For all that this man has lived for centuries, has manipulated Japan from the shadows, has stolen so many Quirks – it is almost simply, stupidly easy to kill him in the end.
Father isn’t the only one who can steal others’ quirks. Back at the hideout, Shigaraki is lying catatonic in a back room; Izuku now has hands that should not be touched. He steps into the room and stands there quietly, waiting.
“Izuku,” Father says from behind his horrendous skull mask. Wires and tubes hiss and shake as he speaks.
“Father,” Izuku acknowledges. His heart thumps in his chest. He made sure to loop the camera footage so it looked like Shigaraki was just sleeping, but what if Father noticed? What if this – stupid, desperate – plan fails?
Father taps his fingers on the armrest of his seat. “I see you’re turning fourteen,” he says.
No shit, Father, Izuku thinks sardonically.
“You’re progressing along nicely in your studies,” he muses. “Your last assignments went well.” The next moments are laden heavily with thought, and then he says, “Do you want anything for your birthday?”

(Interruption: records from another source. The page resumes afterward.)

A KEGG organism pathway
Organism: Astur gentilis (Northern goshawk) (Eukaryotes > Animals > Birds > Accipitriformes)
Only part of this genome's gene assignments is listed here. (part 2 of 3)

Further reactions:
  Pyruvate <=> Phosphoenolpyruvate. ATP + Pyruvate <=> ADP + Phosphoenolpyruvate (R00200, EC 2.7.1.40). Catalysed by pyruvate kinase: PKM (126043594).
  Pyruvate <=> Acetyl-CoA. Pyruvate + CoA + NAD+ <=> Acetyl-CoA + CO2 + NADH + H+ (R00209, EC 1.2.1.104). Catalysed by pyruvate dehydrogenase E1 component subunit alpha: PDHA1 (126053132); pyruvate dehydrogenase E1 component subunit beta: PDHB (126049763); dihydrolipoyl dehydrogenase: DLD; pyruvate dehydrogenase E2 component (dihydrolipoyllysine-residue acetyltransferase): DLAT (126038189).
  Oxaloacetate <=> Phosphoenolpyruvate. GTP + Oxaloacetate <=> GDP + Phosphoenolpyruvate + CO2 (R00431, EC 4.1.1.32). Catalysed by phosphoenolpyruvate carboxykinase (GTP): PCK2 (126037266), PCK1 (126045437).
  Oxaloacetate <=> Phosphoenolpyruvate. ITP + Oxaloacetate <=> IDP + Phosphoenolpyruvate + CO2 (R00726, EC 4.1.1.32). Catalysed by phosphoenolpyruvate carboxykinase (GTP): PCK2, PCK1.
  Sinapyl alcohol <=> Syringyl lignin (R03919, EC 1.11.1.7). Catalysed by peroxiredoxin 6: PRDX6 (126042348).
  3,4-Dihydroxy-L-phenylalanine <=> Dopamine. 3,4-Dihydroxy-L-phenylalanine <=> Dopamine + CO2 (R02080, EC 4.1.1.28). Catalysed by aromatic-L-amino-acid/L-tryptophan decarboxylase: DDC.
  Dopamine <=> 3,4-Dihydroxyphenylacetaldehyde. Dopamine + H2O + Oxygen <=> 3,4-Dihydroxyphenylacetaldehyde + Ammonia + Hydrogen peroxide (R04300, EC 1.4.3.21, 1.4.3.4). Catalysed by monoamine oxidase: 126053168, MAOB (126053169); primary-amine oxidase: AOC3 (126038269).
  L-Tyrosine <=> 3-(4-Hydroxyphenyl)pyruvate. L-Tyrosine + H2O + Oxygen <=> 3-(4-Hydroxyphenyl)pyruvate + Ammonia + Hydrogen peroxide (R00729, EC 1.4.3.2). Catalysed by L-amino-acid oxidase: IL4I1 (126034931).
  L-Tyrosine <=> 3,4-Dihydroxy-L-phenylalanine. L-Tyrosine + Oxygen <=> 3,4-Dihydroxy-L-phenylalanine + H2O (R00731, EC 1.14.18.1). Catalysed by tyrosinase: TYR (126048436).
  L-Tyrosine <=> 3-(4-Hydroxyphenyl)pyruvate. L-Tyrosine + 2-Oxoglutarate <=> 3-(4-Hydroxyphenyl)pyruvate + L-Glutamate (R00734, EC 2.6.1.1, 2.6.1.5). Catalysed by tyrosine aminotransferase: TAT; aspartate aminotransferase, cytoplasmic: GOT1; aspartate aminotransferase, mitochondrial: GOT2.
  L-Tyrosine <=> Tyramine. L-Tyrosine <=> Tyramine + CO2 (R00736, EC 4.1.1.28). Catalysed by aromatic-L-amino-acid/L-tryptophan decarboxylase: DDC.
  Tyramine <=> Dopamine. Tyramine + Oxygen + NADH + H+ <=> Dopamine + NAD+ + H2O (R02383, EC 1.14.18.1). Catalysed by tyrosinase: TYR.
## Further reactions
Cobalt-sirohydrochlorin => Cobalt-factor III. Cobalt-sirohydrochlorin + S-Adenosyl-L-methionine <=> Cobalt-factor III + S-Adenosyl-L-homocysteine (R05808, EC 2.1.1.151). Catalysed by precorrin-2/cobalt-factor-2 C20-methyltransferase: cobI.
Cobalt-factor III => Cobalt-precorrin 4. S-Adenosyl-L-methionine + Cobalt-factor III + Reduced acceptor <=> S-Adenosyl-L-homocysteine + Cobalt-precorrin 4 + Acceptor (R11580, EC 2.1.1.272). Catalysed by cobalt-precorrin 5A hydrolase / cobalt-factor III methyltransferase / precorrin-3B C17-methyltransferase: cobJ.
Cobalt-precorrin 4 => Cobalt-precorrin 5A. Cobalt-precorrin 4 + S-Adenosyl-L-methionine <=> Cobalt-precorrin 5A + S-Adenosyl-L-homocysteine (R05810, EC 2.1.1.271). Catalysed by precorrin-4/cobalt-precorrin-4 C11-methyltransferase: cobM.
Cobalt-precorrin 5A => Cobalt-precorrin 5B. Cobalt-precorrin 5A + H2O <=> Cobalt-precorrin 5B + Acetaldehyde (R07772, EC 3.7.1.12). Catalysed by cobalt-precorrin 5A hydrolase / cobalt-factor III methyltransferase / precorrin-3B C17-methyltransferase: cobJ.
Cobalt-dihydro-precorrin 6 => Cobalt-precorrin 7. Cobalt-dihydro-precorrin 6 + S-Adenosyl-L-methionine <=> Cobalt-precorrin 7 + S-Adenosyl-L-homocysteine + CO2 (R07774, EC 2.1.1.196). Catalysed by precorrin-6B C5,15-methyltransferase / cobalt-precorrin-6B C5,C15-methyltransferase: cbiE.
Cobalt-precorrin 7 => Cobalt-precorrin 8. Cobalt-precorrin 7 + S-Adenosyl-L-methionine <=> Cobalt-precorrin 8 + S-Adenosyl-L-homocysteine (R07775, EC 2.1.1.289). Catalysed by precorrin-6B C5,15-methyltransferase / cobalt-precorrin-6B C5,C15-methyltransferase: cbiE.
Malonyl-[acp] methyl ester => 3-Ketoglutaryl-[acp] methyl ester. Malonyl-[acp] methyl ester + Malonyl-[acyl-carrier protein] <=> 3-Ketoglutaryl-[acp] methyl ester + CO2 + Acyl-carrier protein (R10115, EC 2.3.1.179, 2.3.1.41). Catalysed by 3-oxoacyl-[acyl-carrier-protein] synthase I: AABB31_09115; 3-oxoacyl-[acyl-carrier-protein] synthase II: fabF (AABB31_13350).
3-Hydroxyglutaryl-[acp] methyl ester => Enoylglutaryl-[acp] methyl ester. 3-Hydroxyglutaryl-[acp] methyl ester <=> Enoylglutaryl-[acp] methyl ester + H2O (R10117, EC 4.2.1.59). Catalysed by 3-hydroxyacyl-[acyl-carrier-protein] dehydratase: fabZ (AABB31_15875).
Glutaryl-[acp] methyl ester => 3-Ketopimeloyl-[acp] methyl ester. Glutaryl-[acp] methyl ester + Malonyl-[acyl-carrier protein] <=> 3-Ketopimeloyl-[acp] methyl ester + CO2 + Acyl-carrier protein (R10119, EC 2.3.1.179, 2.3.1.41). Catalysed by 3-oxoacyl-[acyl-carrier-protein] synthase I: AABB31_09115; 3-oxoacyl-[acyl-carrier-protein] synthase II: fabF.
3-Hydroxypimeloyl-[acp] methyl ester => Enoylpimeloyl-[acp] methyl ester. 3-Hydroxypimeloyl-[acp] methyl ester <=> Enoylpimeloyl-[acp] methyl ester + H2O (R10121, EC 4.2.1.59). Catalysed by 3-hydroxyacyl-[acyl-carrier-protein] dehydratase: fabZ.
GTP => 2,5-Diamino-6-(5-phospho-D-ribosylamino)pyrimidin-4(3H)-one. GTP + 4 H2O <=> Formate + 2,5-Diamino-6-(5-phospho-D-ribosylamino)pyrimidin-4(3H)-one + 2 Orthophosphate (R00425, EC 3.5.4.25). Catalysed by GTP cyclohydrolase II: ribA (AABB31_21160); 3,4-dihydroxy 2-butanone 4-phosphate synthase / GTP cyclohydrolase II: ribB (AABB31_11340).
2,5-Diamino-6-(5-phospho-D-ribosylamino)pyrimidin-4(3H)-one => 5-Amino-6-(5'-phosphoribosylamino)uracil. 2,5-Diamino-6-(5-phospho-D-ribosylamino)pyrimidin-4(3H)-one + H2O <=> 5-Amino-6-(5'-phosphoribosylamino)uracil + Ammonia (R03459, EC 3.5.4.26). Catalysed by diaminohydroxyphosphoribosylaminopyrimidine deaminase / 5-amino-6-(5-phosphoribosylamino)uracil reductase: ribD (AABB31_11315).
5-Amino-6-(5'-phosphoribosylamino)uracil => 5-Amino-6-(5'-phospho-D-ribitylamino)uracil. 5-Amino-6-(5'-phospho-D-ribitylamino)uracil + NADP+ <=> 5-Amino-6-(5'-phosphoribosylamino)uracil + NADPH + H+ (R03458, EC 1.1.1.193). Catalysed by diaminohydroxyphosphoribosylaminopyrimidine deaminase / 5-amino-6-(5-phosphoribosylamino)uracil reductase: ribD.
D-Ribulose 5-phosphate => L-3,4-Dihydroxybutan-2-one 4-phosphate. D-Ribulose 5-phosphate <=> L-3,4-Dihydroxybutan-2-one 4-phosphate + Formate (R07281, EC 4.1.99.12). Catalysed by 3,4-dihydroxy 2-butanone 4-phosphate synthase / GTP cyclohydrolase II: ribB.
4-Amino-2-methyl-5-(phosphooxymethyl)pyrimidine => 4-Amino-5-hydroxymethyl-2-methylpyrimidine diphosphate. ATP + 4-Amino-2-methyl-5-(phosphooxymethyl)pyrimidine <=> ADP + 4-Amino-5-hydroxymethyl-2-methylpyrimidine diphosphate (R04509, EC 2.7.4.7). Catalysed by hydroxymethylpyrimidine/phosphomethylpyrimidine kinase: thiD (AABB31_15260).
Demethylmenaquinol => Menaquinol. Demethylmenaquinol + S-Adenosyl-L-methionine <=> Menaquinol + S-Adenosyl-L-homocysteine (R09736, EC 2.1.1.163). Catalysed by demethylmenaquinone methyltransferase / 2-methoxy-6-polyprenyl-1,4-benzoquinol methylase: ubiE (AABB31_03600).
4-Hydroxybenzoate + all-trans-Polyprenyl diphosphate => 4-Hydroxy-3-polyprenylbenzoate. all-trans-Polyprenyl diphosphate + 4-Hydroxybenzoate <=> 4-Hydroxy-3-polyprenylbenzoate + Diphosphate (R05000, EC 2.5.1.39). Catalysed by 4-hydroxybenzoate polyprenyltransferase: ubiA (AABB31_07785).
2-Polyprenyl-6-hydroxyphenol => 2-Polyprenyl-6-methoxyphenol. 2-Polyprenyl-6-hydroxyphenol + S-Adenosyl-L-methionine <=> 2-Polyprenyl-6-methoxyphenol + S-Adenosyl-L-homocysteine (R08769, EC 2.1.1.222). Catalysed by 2-polyprenyl-6-hydroxyphenyl methylase / 3-demethylubiquinone-9 3-methyltransferase: ubiG (AABB31_04270).
2-Methoxy-6-all-trans-polyprenyl-1,4-benzoquinol => 5-Methoxy-2-methyl-3-(all-trans-polyprenyl)benzene-1,4-diol. S-Adenosyl-L-methionine + 2-Methoxy-6-all-trans-polyprenyl-1,4-benzoquinol <=> S-Adenosyl-L-homocysteine + 5-Methoxy-2-methyl-3-(all-trans-polyprenyl)benzene-1,4-diol (R09737, EC 2.1.1.201). Catalysed by demethylmenaquinone methyltransferase / 2-methoxy-6-polyprenyl-1,4-benzoquinol methylase: ubiE.
3-Demethylubiquinol => Ubiquinol. S-Adenosyl-L-methionine + 3-Demethylubiquinol <=> S-Adenosyl-L-homocysteine + Ubiquinol (R12657, EC 2.1.1.64). Catalysed by 2-polyprenyl-6-hydroxyphenyl methylase / 3-demethylubiquinone-9 3-methyltransferase: ubiG.
Coproporphyrin III => Fe-coproporphyrin III. Fe-coproporphyrin III + 2 H+ <=> Coproporphyrin III + Fe2+ (R11329, EC 4.99.1.9). Catalysed by protoporphyrin/coproporphyrin ferrochelatase: hemH.
3-Hydroxy-L-kynurenine => 3-Hydroxyanthranilate. 3-Hydroxy-L-kynurenine + H2O <=> 3-Hydroxyanthranilate + L-Alanine (R02668, EC 3.7.1.3). Catalysed by kynureninase: kynU (AABB31_05610).
Glycine => 5-Aminolevulinate. Succinyl-CoA + Glycine <=> 5-Aminolevulinate + CoA + CO2 (R00830, EC 2.3.1.37). Catalysed by 5-aminolevulinate synthase: hemA (AABB31_05115), hemA (AABB31_16705).
6-(Hydroxymethyl)-7,8-dihydropterin => Dihydropteroate. 6-(Hydroxymethyl)-7,8-dihydropterin + 4-Aminobenzoate <=> Dihydropteroate + H2O (R03066, EC 2.5.1.15). Catalysed by dihydropteroate synthase: folP (AABB31_11635).
6-Hydroxymethyl-7,8-dihydropterin diphosphate => Dihydropteroate. 6-Hydroxymethyl-7,8-dihydropterin diphosphate + 4-Aminobenzoate <=> Diphosphate + Dihydropteroate (R03067, EC 2.5.1.15). Catalysed by dihydropteroate synthase: folP.
D-Glucose 1-phosphate => UDP-glucose. UTP + D-Glucose 1-phosphate <=> Diphosphate + UDP-glucose (R00289, EC 2.7.7.9). Catalysed by UTP--glucose-1-phosphate uridylyltransferase: galU (AABB31_06145).
O-Phospho-4-hydroxy-L-threonine => 2-Amino-3-oxo-4-phosphonooxybutyrate. O-Phospho-4-hydroxy-L-threonine + NAD+ <=> 2-Amino-3-oxo-4-phosphonooxybutyrate + NADH + H+ (R05681, EC 1.1.1.262). Catalysed by 4-hydroxythreonine-4-phosphate dehydrogenase: pdxA (AABB31_14360).
2-Amino-3-oxo-4-phosphonooxybutyrate => 3-Amino-2-oxopropyl phosphate. 2-Amino-3-oxo-4-phosphonooxybutyrate <=> 3-Amino-2-oxopropyl phosphate + CO2 (R07406, EC 1.1.1.262). Catalysed by 4-hydroxythreonine-4-phosphate dehydrogenase: pdxA.
Pantetheine 4'-phosphate => Dephospho-CoA. ATP + Pantetheine 4'-phosphate <=> Diphosphate + Dephospho-CoA (R03035, EC 2.7.7.3). Catalysed by pantetheine-phosphate adenylyltransferase: coaD (AABB31_16560).
L-Glutamine => Carbamoyl phosphate. 2 ATP + L-Glutamine + HCO3- + H2O <=> 2 ADP + Orthophosphate + L-Glutamate + Carbamoyl phosphate (R00575, EC 6.3.5.5). Catalysed by carbamoyl-phosphate synthase large subunit: carB (AABB31_10140); carbamoyl-phosphate synthase small subunit: carA (AABB31_11710).
N-Carbamoyl-L-aspartate => (S)-Dihydroorotate. (S)-Dihydroorotate + H2O <=> N-Carbamoyl-L-aspartate (R01993, EC 3.5.2.3). Catalysed by dihydroorotase: pyrC (AABB31_07830), pyrC (AABB31_17155).
Orotidine 5'-phosphate => UMP. Orotidine 5'-phosphate <=> UMP + CO2 (R00965, EC 4.1.1.23). Catalysed by orotidine-5'-phosphate decarboxylase: pyrF (AABB31_05735).
3-Sulfopyruvate => Sulfoacetaldehyde. 3-Sulfopyruvate <=> Sulfoacetaldehyde + CO2 (R05774, EC 4.1.1.79). Catalysed by sulfopyruvate decarboxylase subunit alpha: comD (AABB31_17590); sulfopyruvate decarboxylase subunit beta: comE (AABB31_17585).
Dephospho-CoA => CoA. ATP + Dephospho-CoA <=> ADP + CoA (R00130, EC 2.7.1.24). Catalysed by dephospho-CoA kinase: coaE (AABB31_04510).
GTP => (8S)-3',8-Cyclo-7,8-dihydroguanosine 5'-triphosphate. GTP + S-Adenosyl-L-methionine + Reduced acceptor <=> (8S)-3',8-Cyclo-7,8-dihydroguanosine 5'-triphosphate + 5'-Deoxyadenosine + L-Methionine + Acceptor (R09394, EC 4.1.99.22). Catalysed by GTP 3',8-cyclase: moaA (AABB31_12450).
(8S)-3',8-Cyclo-7,8-dihydroguanosine 5'-triphosphate => Precursor Z. (8S)-3',8-Cyclo-7,8-dihydroguanosine 5'-triphosphate + H2O <=> Precursor Z + Diphosphate (R11372, EC 4.6.1.17). Catalysed by cyclic pyranopterin monophosphate synthase: moaC (AABB31_16385).
Molybdopterin => Adenylated molybdopterin. ATP + Molybdopterin <=> Diphosphate + Adenylated molybdopterin (R09726, EC 2.7.7.75). Catalysed by molybdopterin adenylyltransferase: moaB (AABB31_07860).
Heme => Heme O. Heme + H2O + trans,trans-Farnesyl diphosphate <=> Heme O + Diphosphate (R07411, EC 2.5.1.141). Catalysed by heme o synthase: cyoE (AABB31_09410).
Heme O => Heme A. Heme O + H2O + 2 Acceptor <=> Heme A + 2 Reduced acceptor (R07412, EC 1.17.99.9). Catalysed by heme a synthase: ctaA (AABB31_15145).
GTP => 7,8-Dihydroneopterin 3'-triphosphate. GTP + H2O <=> 7,8-Dihydroneopterin 3'-triphosphate + Formate (R00424, EC 3.5.4.16). Catalysed by GTP cyclohydrolase IB: folE2 (AABB31_11575).
Thiamine => 5-(2-Hydroxyethyl)-4-methylthiazole + 4-Amino-5-hydroxymethyl-2-methylpyrimidine. Thiamine + H2O <=> 4-Amino-5-hydroxymethyl-2-methylpyrimidine + 5-(2-Hydroxyethyl)-4-methylthiazole + H+ (R02133, EC 3.5.99.2). Catalysed by thiaminase (transcriptional activator TenA): tenA (AABB31_15295).
4-Amino-5-hydroxymethyl-2-methylpyrimidine => 4-Amino-2-methyl-5-(phosphooxymethyl)pyrimidine. ATP + 4-Amino-5-hydroxymethyl-2-methylpyrimidine <=> ADP + 4-Amino-2-methyl-5-(phosphooxymethyl)pyrimidine (R03471, EC 2.7.1.49). Catalysed by hydroxymethylpyrimidine/phosphomethylpyrimidine kinase: thiD.
Enzyme N6-(dihydrolipoyl)lysine <=> Enzyme N6-(lipoyl)lysine. Enzyme N6-(dihydrolipoyl)lysine + NAD+ <=> Enzyme N6-(lipoyl)lysine + NADH + H+ (R07618, EC 1.8.1.4). Catalysed by dihydrolipoyl dehydrogenase: lpdA (AABB31_16620), lpdA (AABB31_20830).
L-Methionine => S-Adenosyl-L-methionine. Orthophosphate + Diphosphate + S-Adenosyl-L-methionine <=> ATP + L-Methionine + H2O (R00177, EC 2.5.1.6). Catalysed by S-adenosylmethionine synthetase: metK (AABB31_19395).
Nicotinamide => Nicotinate. Nicotinamide + H2O <=> Nicotinate + Ammonia (R01268, EC 3.5.1.19). Catalysed by nicotinamidase/pyrazinamidase: pncA (AABB31_03495).
Nicotinate => Nicotinate D-ribonucleotide. Nicotinate D-ribonucleotide + Diphosphate + ADP + Orthophosphate <=> Nicotinate + 5-Phospho-alpha-D-ribose 1-diphosphate + ATP + H2O + H+ (R01724, EC 6.3.4.21). Catalysed by nicotinate phosphoribosyltransferase: pncB (AABB31_04635).
Cob(I)alamin => Cobamide coenzyme. ATP + Cob(I)alamin <=> Triphosphate + Cobamide coenzyme (R01492, EC 2.5.1.17). Catalysed by cob(I)alamin adenosyltransferase: cobO.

The correct answer here is no, Izuku knows, and Father knows that he knows – but Izuku very deliberately hesitates a half-second too long before he says so.
Father tilts his head. “Be forthright with your wishes when you speak to me,” he says, an implicit command to speak his mind.
Izuku swallows. Here is where it begins. “I…um, I would like to go see my mother again, please. Sir,” he tacks on. It’s weird, play-acting as himself, but it’s so easy, too. Performances are so much more real when you put yourself into them, right?
There is a silence, and then Father says, “I thought I disabused you of the notion years ago.”
“I–” Izuku presses his lips together. “I know you disapprove, but – I’ve – I mean, I’ve done good this year. I’ve done better. I can get around places without being caught, and I know how to wipe my tracks – and wipe memory too, if I need to, a-and – I’ll be careful. I can do it–”
His carefully constructed babble is cut off when Father shifts. “Izuku,” he says, and clicks his tongue. “How long will you cling to your mother? Are you still a child? You cannot stay blind to everything but her forever.”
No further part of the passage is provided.